The News & Record has hired a new executive editor, Jeff Guager. If the guy is worth his salt, he probably already has a lengthy to-do list. Hear are two that should be priorities, the first should be his first:
1. Have your reporters stop being stenographers. We can read the press releases ourselves on blogs and social media. We can hear and see the assertions of people promoting their interests on Youtube and websites. We don't need intermediaries for those; we don't need professional regurgitators of the pronouncements of the self-interested, we need you to check them out and align them with the facts if necessary. A reporter who is unwilling or incapable of operating without a big fat dose of skepticism should be reassigned to the society page.
2. Shake up your online department. It is simply ridiculous that for nearly a year now requests for a mobile edition of the website have been met with "We are working on an app, but we don't have the money; we are behind schedule but are working on an app."
A mobile version of a website does not require an app.
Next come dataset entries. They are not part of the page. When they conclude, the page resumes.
L-Alanine <=> D-Alanine (R00401, EC 5.1.1.1). Catalysed by alanine racemase: NS506_07452.
L-Citrulline <=> L-Arginine. L-Arginine + H2O <=> L-Citrulline + Ammonia (R00552, EC 3.5.3.6). Catalysed by arginine deiminase: arcA (NS506_01600).
4-Guanidinobutanamide <=> 4-Guanidinobutanoate. 4-Guanidinobutanamide + H2O <=> 4-Guanidinobutanoate + Ammonia (R03180, EC 3.5.1.4). Catalysed by amidase: gatA, NS506_02881, NS506_03921, NS506_04197, NS506_04623, NS506_04905, NS506_04940, NS506_04967.
Indole <=> L-Tryptophan. L-Serine + Indole <=> L-Tryptophan + H2O (R00674, EC 4.2.1.20). Catalysed by tryptophan synthase alpha chain: trpA; tryptophan synthase beta chain: trpB; tryptophan synthase beta chain: NS506_07174.
Pyridoxal phosphate <=> Pyridoxamine phosphate. Pyridoxamine phosphate + H2O + Oxygen <=> Pyridoxal phosphate + Ammonia + Hydrogen peroxide (R00277, EC 1.4.3.5). Catalysed by pyridoxamine 5'-phosphate oxidase: pdxH.
D-Gluconic acid <=> 6-Phospho-D-gluconate. ATP + D-Gluconic acid <=> ADP + 6-Phospho-D-gluconate (R01737, EC 2.7.1.12). Catalysed by gluconokinase: gntK (NS506_04947).
O-Phospho-L-serine <=> L-Cysteine. O-Phospho-L-serine + Hydrogen sulfide <=> L-Cysteine + Orthophosphate (R07274, EC 2.5.1.47). Catalysed by cysteine synthase: cysK, NS506_02282.
O-Phospho-L-serine <=> S-Sulfo-L-cysteine. O-Phospho-L-serine + Thiosulfate <=> S-Sulfo-L-cysteine + Orthophosphate (R12092, EC 2.8.5.1). Catalysed by S-sulfo-L-cysteine synthase (3-phospho-L-serine-dependent): NS506_03058.
Tryptamine <=> Indole-3-acetaldehyde. Tryptamine + H2O + Oxygen <=> Indole-3-acetaldehyde + Ammonia + Hydrogen peroxide (R02173, EC 1.4.3.4). Catalysed by monoamine oxidase: NS506_02414.
Androstenedione <=> Androsta-1,4-diene-3,17-dione. Androstenedione + Acceptor <=> Androsta-1,4-diene-3,17-dione + Reduced acceptor (R09884, EC 1.3.99.4). Catalysed by 3-oxosteroid 1-dehydrogenase: kstD (NS506_00508), NS506_01255, NS506_04161, NS506_06834.
Androsta-1,4-diene-3,17-dione <=> 9alpha-Hydroxyandrosta-1,4-diene-3,17-dione. Androsta-1,4-diene-3,17-dione + 2 Reduced ferredoxin + 2 H+ + Oxygen <=> 9alpha-Hydroxyandrosta-1,4-diene-3,17-dione + 2 Oxidized ferredoxin + H2O (R09860, EC 1.14.15.30). Catalysed by 3-ketosteroid 9alpha-monooxygenase subunit A: kshA (NS506_01263), NS506_02682, NS506_04325, NS506_06286, NS506_06781; 3-ketosteroid 9alpha-monooxygenase subunit B: NS506_06779, NS506_07836.
3-Hydroxy-9,10-secoandrosta-1,3,5(10)-triene-9,17-dione <=> 3,4-Dihydroxy-9,10-secoandrosta-1,3,5(10)-triene-9,17-dione. 3-Hydroxy-9,10-secoandrosta-1,3,5(10)-triene-9,17-dione + Reduced FMN + Oxygen <=> 3,4-Dihydroxy-9,10-secoandrosta-1,3,5(10)-triene-9,17-dione + FMN + H2O (R09819, EC 1.14.14.12). Catalysed by 3-hydroxy-9,10-secoandrosta-1,3,5(10)-triene-9,17-dione monooxygenase: hsaA (NS506_01262), NS506_04326, NS506_04702, NS506_04852, NS506_06809; 3-hydroxy-9,10-secoandrosta-1,3,5(10)-triene-9,17-dione monooxygenase reductase component: hsaB (NS506_01259), NS506_06782.
3,4-Dihydroxy-9,10-secoandrosta-1,3,5(10)-triene-9,17-dione <=> 3-Hydroxy-5,9,17-trioxo-4,5:9,10-disecoandrosta-1(10),2-dien-4-oate. 3,4-Dihydroxy-9,10-secoandrosta-1,3,5(10)-triene-9,17-dione + Oxygen <=> 3-Hydroxy-5,9,17-trioxo-4,5:9,10-disecoandrosta-1(10),2-dien-4-oate (R04597, EC 1.13.11.25). Catalysed by 3,4-dihydroxy-9,10-secoandrosta-1,3,5(10)-triene-9,17-dione 4,5-dioxygenase: hsaC (NS506_01260), etbC (NS506_06778).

It is simply a modified web design. If WFMY can do it, so can you. Get some people with design and programming skills and get out of their way. [Note, I said people with design and programming skills, not really good Drupal users.] Yes, make some apps too—this decade would be good.
Putting your best content behind a Google-proof wall is not smart either. People still link to such content, but the search engines don't find it.
2 comments:
With respect to Item 2, the person who can truly make that happen, or keep it from happening, is already in the building: Publisher Robin Saul.
When editors say they don't have the money to do X, it's usually not because they haven't already sought it.
I'm not privy to the decision making process, and it wouldn't surprise me that the inert publisher stands in the way in shaping priorities, but we are not talking about some huge expensive endeavor here. Just the proper objectives for people with proper skills.